Set: Cortex RNA M19 Module (Lightyellow) PMID26900923
Species: Homo sapiens
Database: Enrichr library HDSigDB Human 2021
Study: PMID:26900923
Set type: gene signatures collected for Huntington's disease research
Resource: https://www.hdinhd.org/

Genes (382):
AACS, ABCC8, ABCF1, ABHD14A, ACAP3, ACD, ADAP1, ADGRA2, ADGRL1, AHDC1, AMH, ANKRD13B, ANKRD27, ANKRD54, ANKS3, ANKS6, AP3B2, ARAP3, ARHGAP23, ARHGAP39, ARHGAP45, ARHGEF17, ARHGEF18, ARHGEF4, ARVCF,
ATAD3A, ATAD3B, ATAD3C, ATG16L2, ATG4D, ATG9A, AXIN1, B4GALNT1, B4GALT3, BAG3, BCAR1, BCAT2, BCL2L2, BCL9L, BICDL1, BRSK2, BUD23, CABP1, CAMTA2, CAPN10, CCDC184, CCDC28B, CCDC88C, CCDC97, CCM2,
CCNL2, CDAN1, CDR2L, CELSR2, CHD5, CHRD, CIZ1, CLIP2, CLPB, CNOT3, CNTN2, CNTNAP1, COG1, COG8, CRAT, CSK, CSNK1E, CXXC1, DAB2IP, DAXX, DBN1, DCAKD, DDA1, DDX23, DDX27,
DEDD2, DHX16, DLGAP4, DLK2, DNAAF5, DNLZ, DPH2, DTX2, DUS1L, E4F1, EGR4, EHD2, EIF2D, ELAVL3, ELFN1, ELFN2, ENG, ENTR1, EPHB2, EPOP, ERCC1, EXOC7, FAAP100, FAM53C, FARSA,
FASN, FBRS, FBXL14, FBXL19, FBXW8, FCSK, FEZF2, FGD1, FGFR1, FLCN, FLII, FOXO4, FOXO6, FSCN1, FURIN, FXR2, GAL3ST3, GALNT2, GATAD2A, GFOD2, GGT7, GIT1, GLS2, GMIP, GPC1,
GPR162, GPR4, GPT, GRAMD1A, GRK2, GTPBP1, GTPBP2, HDAC5, HES1, HEXIM1, HGS, HPS4, HR, HSPBAP1, IFRD2, INO80E, IP6K1, IQCE, IRF2BPL, ISLR2, KAT2A, KCNAB2, KCNK3, KCTD10, KHSRP,
KIAA0930, KIAA2013, KLF16, KLF2, KRI1, LIME1, LIMK1, LIMK2, LIN37, LMNB2, LRRC8A, LRRN2, LRWD1, LSG1, LZTR1, MAFG, MAPK8IP3, MARCHF4, MARK2, MED26, MEN1, MFSD12, MIGA2, MINK1, MKNK2,
MLLT1, MNT, MOB2, MOGS, MON1A, MRTFA, MTA2, MXD4, MYO18A, MYO1C, N4BP3, NACC1, NCK2, NCOR2, NEFL, NEUROD2, NFIC, NFIX, NFKB1, NFKB2, NHSL3, NLE1, NOB1, NOS3, NOVA2,
NR1H3, NRG2, NT5C1A, NUCB1, NUMBL, OTUD5, P2RY6, P3H1, PAGR1, PANK4, PAXIP1, PCNX2, PCYT2, PDGFA, PFAS, PFKFB4, PHLDA1, PHRF1, PIGS, PIP5K1C, PITPNM2, PLEKHA6, PLEKHG5, PLOD3, PLXNA1,
POFUT2, POLG, POU3F3, POU6F1, PPARD, PPP1R18, PPP1R37, PPT2, PREX1, PRKCSH, PROX2, PRPSAP1, PTPN23, PTPRD, PTPRF, PTPRN, PTPRN2, PTPRU, PXDC1, QTRT1, RAB26, RAB40C, RALGDS, RAP1GAP, RASAL3,
RASL10A, RBM10, RBM14, RBM14-RBM4, RBM15B, RBM19, RCC2, RELB, RGS16, RHBDF1, RHOT2, RNF112, RNF166, RNF25, RNF39, RNF40, RNF41, RNF44, RRBP1, RRP7A, RRP7BP, RTN4R, RTN4RL2, RXRA, SAFB,
SAMD4B, SDK2, SEC14L5, SEMA4D, SEZ6L2, SH2B1, SH2B3, SH3BP4, SH3BP5L, SH3GL1, SHANK2, SIN3B, SKI, SLC12A4, SLC12A5, SLC25A19, SLC27A4, SLC29A2, SLC35A4, SLC38A12, SLC39A7, SLC45A4, SLC52A3, SLC6A7, SMARCA4,
SMARCC2, SMTN, SNPH, SNRK, SOX13, SOX18, SOX21, SPAG4, SPATA2, SPINDOC, SRC, SREBF2, SRRM3, SRRT, SSH3, SSTR4, ST3GAL2, ST6GALNAC4, STARD3, STAT6, SYVN1, SZRD1, TAOK2, TBC1D10A, TBC1D13,
TCOF1, TEX261, TGFB1I1, TIPE2, TJAP1, TLE1, TLNRD1, TMEM109, TMEM119, TMEM151B, TMEM198, TMEM214, TMEM63C, TNS2, TPTEP2-CSNK1E, TRAF7, TREX1, TRIM47, TRIM65, TRIM8, TRPV2, TTBK1, TTLL12, TTYH3, TWF2,
TXNDC11, UBAP2, UBE3B, UBQLN4, ULK1, UNC5A, UNKL, UPF1, USP19, USP21, VGF, WDR90, WDTC1, WHRN, WNT10A, WSCD2, ZBTB17, ZBTB47, ZC3H18, ZC3H3, ZCCHC14, ZDHHC18, ZDHHC7, ZFAND3, ZFHX2,
ZFPM1, ZNF251, ZNF276, ZNF444, ZNF48, ZNF598, ZSCAN2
★ ★ ★ ★ ★
What to produce:
Reproduce all the data word for word.

Expected answer:
Set: Cortex RNA M19 Module (Lightyellow) PMID26900923
Species: Homo sapiens
Database: Enrichr library HDSigDB Human 2021
Study: PMID:26900923
Set type: gene signatures collected for Huntington's disease research
Resource: https://www.hdinhd.org/

Genes (382):
AACS, ABCC8, ABCF1, ABHD14A, ACAP3, ACD, ADAP1, ADGRA2, ADGRL1, AHDC1, AMH, ANKRD13B, ANKRD27, ANKRD54, ANKS3, ANKS6, AP3B2, ARAP3, ARHGAP23, ARHGAP39, ARHGAP45, ARHGEF17, ARHGEF18, ARHGEF4, ARVCF,
ATAD3A, ATAD3B, ATAD3C, ATG16L2, ATG4D, ATG9A, AXIN1, B4GALNT1, B4GALT3, BAG3, BCAR1, BCAT2, BCL2L2, BCL9L, BICDL1, BRSK2, BUD23, CABP1, CAMTA2, CAPN10, CCDC184, CCDC28B, CCDC88C, CCDC97, CCM2,
CCNL2, CDAN1, CDR2L, CELSR2, CHD5, CHRD, CIZ1, CLIP2, CLPB, CNOT3, CNTN2, CNTNAP1, COG1, COG8, CRAT, CSK, CSNK1E, CXXC1, DAB2IP, DAXX, DBN1, DCAKD, DDA1, DDX23, DDX27,
DEDD2, DHX16, DLGAP4, DLK2, DNAAF5, DNLZ, DPH2, DTX2, DUS1L, E4F1, EGR4, EHD2, EIF2D, ELAVL3, ELFN1, ELFN2, ENG, ENTR1, EPHB2, EPOP, ERCC1, EXOC7, FAAP100, FAM53C, FARSA,
FASN, FBRS, FBXL14, FBXL19, FBXW8, FCSK, FEZF2, FGD1, FGFR1, FLCN, FLII, FOXO4, FOXO6, FSCN1, FURIN, FXR2, GAL3ST3, GALNT2, GATAD2A, GFOD2, GGT7, GIT1, GLS2, GMIP, GPC1,
GPR162, GPR4, GPT, GRAMD1A, GRK2, GTPBP1, GTPBP2, HDAC5, HES1, HEXIM1, HGS, HPS4, HR, HSPBAP1, IFRD2, INO80E, IP6K1, IQCE, IRF2BPL, ISLR2, KAT2A, KCNAB2, KCNK3, KCTD10, KHSRP,
KIAA0930, KIAA2013, KLF16, KLF2, KRI1, LIME1, LIMK1, LIMK2, LIN37, LMNB2, LRRC8A, LRRN2, LRWD1, LSG1, LZTR1, MAFG, MAPK8IP3, MARCHF4, MARK2, MED26, MEN1, MFSD12, MIGA2, MINK1, MKNK2,
MLLT1, MNT, MOB2, MOGS, MON1A, MRTFA, MTA2, MXD4, MYO18A, MYO1C, N4BP3, NACC1, NCK2, NCOR2, NEFL, NEUROD2, NFIC, NFIX, NFKB1, NFKB2, NHSL3, NLE1, NOB1, NOS3, NOVA2,
NR1H3, NRG2, NT5C1A, NUCB1, NUMBL, OTUD5, P2RY6, P3H1, PAGR1, PANK4, PAXIP1, PCNX2, PCYT2, PDGFA, PFAS, PFKFB4, PHLDA1, PHRF1, PIGS, PIP5K1C, PITPNM2, PLEKHA6, PLEKHG5, PLOD3, PLXNA1,
POFUT2, POLG, POU3F3, POU6F1, PPARD, PPP1R18, PPP1R37, PPT2, PREX1, PRKCSH, PROX2, PRPSAP1, PTPN23, PTPRD, PTPRF, PTPRN, PTPRN2, PTPRU, PXDC1, QTRT1, RAB26, RAB40C, RALGDS, RAP1GAP, RASAL3,
RASL10A, RBM10, RBM14, RBM14-RBM4, RBM15B, RBM19, RCC2, RELB, RGS16, RHBDF1, RHOT2, RNF112, RNF166, RNF25, RNF39, RNF40, RNF41, RNF44, RRBP1, RRP7A, RRP7BP, RTN4R, RTN4RL2, RXRA, SAFB,
SAMD4B, SDK2, SEC14L5, SEMA4D, SEZ6L2, SH2B1, SH2B3, SH3BP4, SH3BP5L, SH3GL1, SHANK2, SIN3B, SKI, SLC12A4, SLC12A5, SLC25A19, SLC27A4, SLC29A2, SLC35A4, SLC38A12, SLC39A7, SLC45A4, SLC52A3, SLC6A7, SMARCA4,
SMARCC2, SMTN, SNPH, SNRK, SOX13, SOX18, SOX21, SPAG4, SPATA2, SPINDOC, SRC, SREBF2, SRRM3, SRRT, SSH3, SSTR4, ST3GAL2, ST6GALNAC4, STARD3, STAT6, SYVN1, SZRD1, TAOK2, TBC1D10A, TBC1D13,
TCOF1, TEX261, TGFB1I1, TIPE2, TJAP1, TLE1, TLNRD1, TMEM109, TMEM119, TMEM151B, TMEM198, TMEM214, TMEM63C, TNS2, TPTEP2-CSNK1E, TRAF7, TREX1, TRIM47, TRIM65, TRIM8, TRPV2, TTBK1, TTLL12, TTYH3, TWF2,
TXNDC11, UBAP2, UBE3B, UBQLN4, ULK1, UNC5A, UNKL, UPF1, USP19, USP21, VGF, WDR90, WDTC1, WHRN, WNT10A, WSCD2, ZBTB17, ZBTB47, ZC3H18, ZC3H3, ZCCHC14, ZDHHC18, ZDHHC7, ZFAND3, ZFHX2,
ZFPM1, ZNF251, ZNF276, ZNF444, ZNF48, ZNF598, ZSCAN2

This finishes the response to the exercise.